Im vorliegenden Fall ist festzustellen, dass die Klägerin diese allgemeine Verhaltenserwartung der Versichertengemeinschaft (eigene Bemühungen zur Vermeidung von Arbeitslosigkeit) erfüllt hat. Unter Zugrundelegung des von der Beklagten angenommenen Zeitpunkts der Meldung am 23.01.2004 hat sie sich mehr als 7 Monate vor Eintritt der Arbeitslosigkeit (01.09.2004) arbeitsuchend gemeldet. Dass die Beklagte hingegen an den 5 dienstbereiten Tagen zwischen dem 15. und dem 23.01.2004 keine Vermittlungsbemühungen entfalten konnte, fällt angesichts einer solch langen "Vorlaufzeit" nicht derart wesentlich ins Gewicht, dass die Klägerin mit einem pauschalierten Schadensausgleich wegen entgangener Vermittlungschancen belastet werden dürfte.
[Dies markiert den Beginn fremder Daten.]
# AD-19-GH34_10uM

Organism: Homo sapiens
Source: Harmonizome dataset NIBR DRUG-seq U2OS MoA Box Gene Expression Profiles
Set type: drug perturbation
Association: gene-drug perturbation associations by differential expression of gene following drug perturbation
Measurement: gene expression by RNA-seq

Dose=10uM, Gsk-lsd1, KDM1A/B targeting KDM1A (Novartis, 71522234)

Increased expression (2):
CYP2C18, LSM7

Link: https://pubchem.ncbi.nlm.nih.gov/compound/71522234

Dieser verfassungskonformen Auslegung der §§ 37 b Satz 1, 140 SGB III lässt sich schließlich auch nicht entgegenhalten, die Minderung von Alg werde durch einen Schadensersatzanspruch gegen den früheren Arbeitgeber wegen Nichtbeachtung der der gesetzlichen Hinweispflicht kompensiert. Es kann dahinstehen, ob und inwieweit zivilrechtliche Schadensersatzansprüche gegen private Dritte überhaupt geeignet sind, um Grundrechtseingriffe auszugleichen. Jedenfalls hat die arbeitsgerichtliche Rechtsprechung einen derartigen Schadensersatzanspruch bislang abgelehnt (LAG Düsseldorf, Urteil vom 29.09.2004 – 12 Sa 1323/04; LAG Hamm, Urteil vom 07.09.2004 – 19 Sa 1248/04 m.w.N. – Az des Revisionsverfahrens: 8 AZR 571/04; ArbG Verden, Urteil vom 27.11.2003 – 3 Ca 1567/03, NZA-RR 2004, 108 f, mit zust. Anm. Heins/Höstermann, BB 2004, 1633 f; hierzu auch Geiger, a.a.O., S. 343 m.w.N.).

Die Kostenentscheidung beruht auf § 193 SGG, die Entscheidung über die Zulassung der Berufung auf § 144 Abs. 1 Satz 1 Nr. 1 und Abs. 2 Nr. 1 SGG.